A cor sumiu do rosto de Jem.
— Se você se recusar a fazê-lo, vou comprar por conta própria. Eu sempre estarei disposto. Você disse que queria ser a pessoa que comprava. E, quanto a isso... — ele tirou o anel da família Carstairs dedo e estendeu-o à Will — leve-o.
Will deixou seus olhos derivarem em direção à mão dele, em seguida, até o rosto de Jem. Uma dúzia de coisas horríveis que ele pudesse dizer ou fazer passou por sua mente. Alguém não se desfaz de uma personalidade tão rapidamente, ele tinha descoberto. Fingira ser cruel por tantos anos que a primeira ideia que lhe vinha era essa, como um homem que distraidamente leva sua charrete em direção à casa que vivera por toda a vida, apesar do fato de ter se mudado recentemente.
— Você deseja se casar comigo agora? — Will perguntou, por fim.
— Venda o anel. Ganhe o dinheiro. Eu te disse, você não deve ter que pagar as minhas drogas. Eu paguei as suas uma vez que, você sabe, e me lembro do sentimento. Foi desagradável.
Will estremeceu, em seguida, olhou para o símbolo da família Carstairs brilhando na palma de Jem, cheia cicatrizes pálidas. Ele estendeu a mão sobre a de seu amigo, fechando os dedos dele suavemente sobre o anel.
— Quando você se tornou imprudente e eu cauteloso? Desde quando eu tive que protegê-lo de si mesmo? É sempre você quem tem me guardado — seus olhos procuraram o rosto de Jem — ajude-me a compreendê-lo.

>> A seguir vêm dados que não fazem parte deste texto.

response to cold (GO:0009409)
Arabidopsis thaliana, miEAA, GO Annotations indirect mature

microRNAs (3):
ath-miR156f-5p ath-miR396a-5p ath-miR396b-5p
# ZBTB3 (zinc finger and BTB domain containing 3)

Organism: Homo sapiens
Source: ChEA3 tissue library, lung
Content: genes co-expressed with the factor in samples of this tissue

Co-expressed genes (300):
BNIP3P28, C1orf167, CA5A, PCDH11Y, FRRS1L, SLC26A8, ARHGAP42P5, PNLIPRP1, DOCK8-AS1, ZNF713, CYP1A2, RHBG, LRRC49, TMEM145, PLEKHD1, ZNF568, RP11-809N15.3, ZFP14, GOLGA8R, GEMIN6, PCDHA9, UPB1, CRACR2A, SLC19A4P, RP11-208P4.1,
CCNB3P1, TMEM266, NMNAT1, B3GALT1, C2orf81, MYT1L, SVOP, HAMP, ZNF850, KCNA7, CLNK, CRIPTO, GSDMA, LYRM7, RP11-570L14.1, ZNF101, OLA1P3, RP11-820K3.3, CLN3, OLA1P2, WDR59, ZNF557, TMPRSS11BNL, CTC-281F24.3, NIBAN3,
MED18, SLC52A1, CCDC62, TMEM116, PPP5D1P, SLC9A4, PLIN5, LYPD5, ZNF273, MYO15A, C2orf92, CIMIP5, WDR73, ZNF234, MAST1, INPP5B, PCDH11X, RP5-1000K24.2, PRKN, KCTD19, KCNG4, ZNF843, GFOD2, ZNF766, ZNF793,
CHST6, ZSCAN22, ADGRD2, RASGRP3, ZNF788P, ATP1A4, CCL28, NOS1, DISP2, SFXN2, NANOG, CLDN19, ZNF665, BDH1, ABRAXAS1, RP11-58E21.1, ZNF283, TRABD2A, TMEM105, GALNT9, HSPD1P6, P2RX5-TAX1BP3, IGHVII-30-43, LRRC57, SERPINA10,
RP11-209M4.1, ACSM2B, SH2D3A, CCDC171, PIGP, CLEC3A, LINC03042, RPS6KA5, NICN1, RP11-339B9.1, CTD-2542C24.2, AARD, ZNF383, RP11-586D19.1, ZNF419, MLANA, CTD-2192J16.17, NLRP8, RP11-624J6.2, ZNF345, CDC20B, ANKLE1, PCDHGA6, MTO1, ZBTB8B,
RP11-2I17.1, SLC12A3, SNUPN, HES2, L3MBTL4, CERS5, SPIB, PMP2, HYKK, PIF1, ZNF506, NME6, PLA2G2C, ZNF674, TSLIG3C, SLC23A3, DNAAF10, ZNF157, NPAP1P2, EFCAB5, APELA, XKR4, NDUFA3, SLC51A, C5AR2,
STEEP1, MGC2752, IRGQ, ZNF208, CTD-2521M24.4, GREB1, TCF23, ACSL6, WDR7, MRPL48, ZBP1, MYL10, CTB-167G5.6, CEACAM8, RP11-44D5.1, DGKB, CRYGS, NLRP12, RP11-231P20.2, SLC3A1, TBCCD1, SLC7A14, FAM221A, LRMDA, ZNF667,
AC009967.3, RP4-701O16.5, MTND1P10, NECTIN4-AS1, SMIM8, ELMOD3, ZNF431, POLR3K, GYG2P1, COX18, CFAP107, MORN3, ZNF829, CDH8, ZNF716, RP11-382D8.5, RP11-551L14.4, SLC17A7, HEATR4, ZNF461, RDH13, ART3, OPRD1, HINFP, SCN11A,
ZNF556, HCAR1, C19orf25, OR7E94P, TMEM78, ANAPC15, TYRO3, RP11-77H9.1, SLC25A45, NR1I3, ZNF785, NUDT6, MCF2L2, TERB1, GUSBP3, MTPAP, RP11-111M22.2, C15orf40, RP11-307A17.2, NOTO, CTD-3006G17.2, MRLN, MAGI2, A1BG, SLC35E3,
KLHL26, MYOM3, ZC3H12B, RP1-274L7.4, AC073551.1, XPNPEP3, UROS, PDE6A, AC131263.1, RP11-567M21.3, METTL6, RPS6P20, HSPE1P10, ATP6V0A2, SNX29P2, FAM153B, RP5-961K14.2, ARHGAP42P4, SLC25A41, CEP135, OPA3, ASMT, SLC60A2, AC019109.1, SLC24A2,
SPRYD4, ZNF99, TYW5, CCDC30, AC110926.4, ARSG, BCL2L15, ATP1B4, FRMD1, RAD51D, KIR3DX1, CATSPERG, CCDC122, AC016712.1, ZNF724, TRIM73, HEMK1, DCDC1, ZNF526, PEX26, CDH18, MED15P9, DMC1, LINC00933, ZNF669,
KIAA2012, ZNF8, STX8, CFAP92, PTCD2, CYB5R5, DRC8, ZNF549, FFAR1, DUSP28, LLPH, SLC37A3, ZNF385C, PRSS40A, LIN28A, GPR26, ANKS4B, NRDE2, RP11-124D2.7, ADGRF2P, FAAP24, CEP89, RILPL1, CHST12, GATD1
Homochlorcyclizine
Homo sapiens, DSigDB

Evidence: PubChem bioassay activity

Targets (2):
- NFE2L2 (NFE2 like bZIP transcription factor 2): Ratio Potency (uM) 5.1078 uM
- TDP1 (tyrosyl-DNA phosphodiesterase 1): Potency 5.9569 uM
TRIB3 human kinase ARCHS4 coexpression
Homo sapiens, Enrichr library ARCHS4 Kinases Coexp

Set type: genes whose expression correlates most with the named gene across public RNA-seq samples
Resource: http://amp.pharm.mssm.edu/archs4

Genes (299):
AARS1, ABCC3, ACSL3, ACTN4, ADAM15, ADM2, ADRM1, AEN, AGRN, AHCY, AHSG, AJUBA, AKT1S1, ALDH18A1, ALDOA, AP1S1, ARF1, ARFGAP1, ARHGAP23, ARHGEF2, ASNS, ATAD3A, ATF4, ATXN2L, B4GALT2,
BAG6, BCAR1, BCAR3, BCL2L1, BOP1, BSG, C11orf24, CALR, CANX, CARS1, CBX4, CDC37, CDC42EP1, CDT1, CEBPG, CENPB, CEP170B, CERS2, CHAC1, CHPF, CLUH, CNOT12, COASY, COL7A1, COPA,
COPG1, CTNNA1, CUL7, CYC1, DAPK3, DDB1, DDIT3, DDIT4, DHCR7, DUSP14, DUSP9, DVL1, EDC4, EEF2, EIF1, EIF3B, EIF3C, EIF4EBP1, EIF4G1, EIF4H, EIF6, ELK1, ELMO3, EMD, ENTR1,
EPHA2, EPHB4, EPRS1, EPS8L2, ERF, ESYT1, FGFR4, FGFRL1, FKBP10, FLII, FLNB, FOXK2, FOXQ1, FSTL3, G6PD, GADD45A, GANAB, GARS1, GCN1, GDF15, GIPC1, GJB3, GJD3, GOLGA5, GOT1,
GPT2, GTPBP2, H1-0, HDGF, HDLBP, HGS, HKDC1, HM13, HMGXB3, HSF1, HSPA5, HSPA9, HYOU1, IARS1, IFRD2, IGFBP1, INTS1, IPO4, IRAK1, IRF2BP1, ISL2, ISOC2, ITGA3, ITGB4, ITPR3,
JUP, KCTD15, KDELR2, KDM5C, KLF16, KRT80, LAD1, LAMA5, LAMB3, LMNB2, LONP1, LRP5, LRRC59, LSR, LTAP1, LURAP1L, MAFK, MAL2, MARS1, MAZ, MET, MGAT4B, MICALL1, MLST8, MOGS,
MRPL49, MRPS2, MTHFD1L, MTHFD2, MVD, MYBBP1A, MYO1C, NACC1, NELFB, NFE2L1, NFKBIL1, NHSL3, NIBAN2, NME2, NOC2L, NOMO1, NOMO2, NOP14, NTSR1, OSMR, P4HB, PCK2, PCNX3, PCSK9, PCYT2,
PDIA4, PDIA6, PES1, PHGDH, PIEZO1, PIK3R2, PKM, PKP3, PLCD3, PLEC, PLOD1, PLOD3, PLXNB2, POFUT1, POLRMT, POR, PPIB, PPP1R14B, PPP1R15A, PROSER2, PRPF19, PRRC2A, PSAT1, PSMD2, PSMD3,
PTBP1, PVR, PYCR1, PYGB, RAB35, RAD23B, RBCK1, RBM42, REEP4, RHBDF1, RHOD, RIPK4, RNF187, RNF40, RNH1, RP11-958N24.1, RPL8, RPN1, RRBP1, RUSF1, SACK1G, SACK1H, SAPCD2, SARS1, SCAF1,
SCARB1, SCRIB, SCYL1, SDF4, SEC16A, SEC61A1, SEMA4B, SENP3, SEPHS2, SESN2, SHB, SHMT2, SLC1A5, SLC25A1, SLC25A10, SLC2A4RG, SLC35B2, SLC38A2, SLC39A14, SLC39A7, SLC4A2, SLC52A2, SLC6A9, SLC7A1, SLC7A11,
SLC7A5, SMARCD2, SMG5, SMPD4, SND1, SPR, SQSTM1, SREBF1, SREBF2, SRXN1, STC2, STT3A, SURF4, TARS1, TCEA1, TINAGL1, TM9SF4, TMED2, TMED7-TICAM2, TMED9, TMEM214, TMEM250, TNFRSF10B, TNFRSF12A, TOMM40,
TOR4A, TPD52L2, TRAF7, TRAP1, TRIM28, TRMT61A, TRNP1, TUFM, U2AF2, UBE2M, UBL4A, VARS1, WDR45B, XPOT, YARS1, YIF1A, YKT6, ZDHHC5, ZNF282, ZNF512B, ZNF598, ZNF768, ZNF777, ZNF787
FXYD7 (Homo sapiens): relations recorded in curated interaction databases

FXYD7 interacts with APOE (BioGRID) [PMID 21163940]; APPBP2 (IntAct/BioGRID) [PMID 25416956, 32296183]; ATP1A1 (HPRD) [PMID 12093728]; ATP1B1 (HPRD) [PMID 12093728]; FABP3 (BioGRID) [PMID 12093728]; FABP4 (BioGRID) [PMID 12093728]; HNF4A (BIND) [PMID 14988562]; MAPT (IntAct) [PMID 35063084]; ONECUT1 (BIND) [PMID 14988562]; SGTA (IntAct/BioGRID) [PMID 25416956, 32296183]; TAF1 (BIND) [PMID 12808131].
FXYD7 is in a complex with ATP1A1 (IntAct) [PMID 14681455, 18075585, 19542013, 21228272, 25772291, 36926029]; ATP1B1 (IntAct) [PMID 14681455, 18075585, 19542013, 21228272, 25772291, 36926029].
GO term: thiamine metabolic process
Species: Nakaseomyces glabratus CBS 138
Database: Gene Ontology annotations
Description: The chemical reactions and pathways involving thiamine (vitamin B1), a water soluble vitamin present in fresh vegetables and meats, especially liver.
Identifier: GO:0006772
Synonyms: thiamin metabolic process; thiamin metabolism; thiamine metabolism; vitamin B1 metabolic process; vitamin B1 metabolism
Parent terms: is a primary alcohol metabolic process; is a thiamine-containing compound metabolic process
Child terms with annotated genes: thiamine biosynthetic process (3)
Aspect: biological process
Evidence codes: IEA electronic annotation; IMP mutant phenotype

Genes annotated directly (4):
- CAGL0M00242g: acts upstream of or within, IEA
- CAGL0C05071g: acts upstream of or within, IEA
- CAGL0I07117g: acts upstream of or within, IEA
- PMU3 (phosphoglycerate mutase family protein): acts upstream of or within, IMP PMID:29748198

Further genes annotated to more specific terms (2):
- CAGL0M01166g
- THI6 (bifunctional hydroxyethylthiazole kinase/thiamine-phosphate diphosphorylase)
Gene list: Adipose-L2-hPeri
Species: Homo sapiens
Database: Enrichr library Azimuth 2023
Set type: marker genes of a cell type
Resource: https://azimuth.hubmapconsortium.org/

Genes (9):
DLC1, EBF2, ENPEP, KCNAB1, MYO1B, POSTN, RGS5, RGS6, THSD7B
# immunodeficiency 129

Organism: Rattus norvegicus
Source: Rat Genome Database disease ontology annotations
Evidence codes: ISO sequence orthology

A T cell deficiency that is characterized by recurrent bacterial, viral, and fungal infections beginning in the first or second decades of life and that has material basis in homozygous mutation in the RHOH gene on chromosome 4p14.

Genes annotated directly (1):
- Rhoh (ras homolog family member H): ISO from OMIM; ISO from ClinVar PMID:25741868

Identifier: DOID:0061094
Synonyms: epidermodysplasia verruciformis 4; epidermodysplasia verruciformis, susceptibility to, 4; EV4; IMD129
Parent terms: is a T cell deficiency; is a epidermodysplasia verruciformis
Set: aep
Species: Homo sapiens
Database: Harmonizome dataset GeneRIF Biological Term Annotations
Set type: biological term
Association: gene-biological term associations from literature-supported statements describing functions of genes
Measurement: association by literature curation

Genes (10):
- IL1RN (interleukin 1 receptor antagonist)
- IL5 (interleukin 5)
- TRAF6 (TNF receptor associated factor 6)
- TARDBP (TAR DNA binding protein)
- MAPT (microtubule associated protein tau)
- AGAP2 (ArfGAP with GTPase domain, ankyrin repeat and PH domain 2)
- LGMN (legumain)
- HTR1A (5-hydroxytryptamine receptor 1A)
- TLR9 (toll like receptor 9)
- IL33 (interleukin 33)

Jem ficou muito quieto. Então ele disse:
— No começo, quando percebi que eu amava Tessa, acho que, talvez, fosse o amor me fazendo bem. Eu não tinha tido um ataque em tanto tempo. E quando perguntei se ela queria se casar comigo, eu disse isso a ela. Era o amor me curando. Assim, quando aconteceu pela primeira vez eu estava... a primeira vez que aconteceu de novo, depois disso, eu não podia suportar dizer a ela, não queria que ela pensasse que isso significava uma diminuição do meu amor por ela. Tomei mais da droga, para me defender de outro ataque. Logo eu estava tomando mais da droga para simplesmente me manter em pé do que costumava tomar para me manter por uma semana. Eu não tenho anos, Will. Posso até não ter meses. E não quero que Tessa saiba. Por favor, não diga a ela. Não apenas por causa dela, mas por mim.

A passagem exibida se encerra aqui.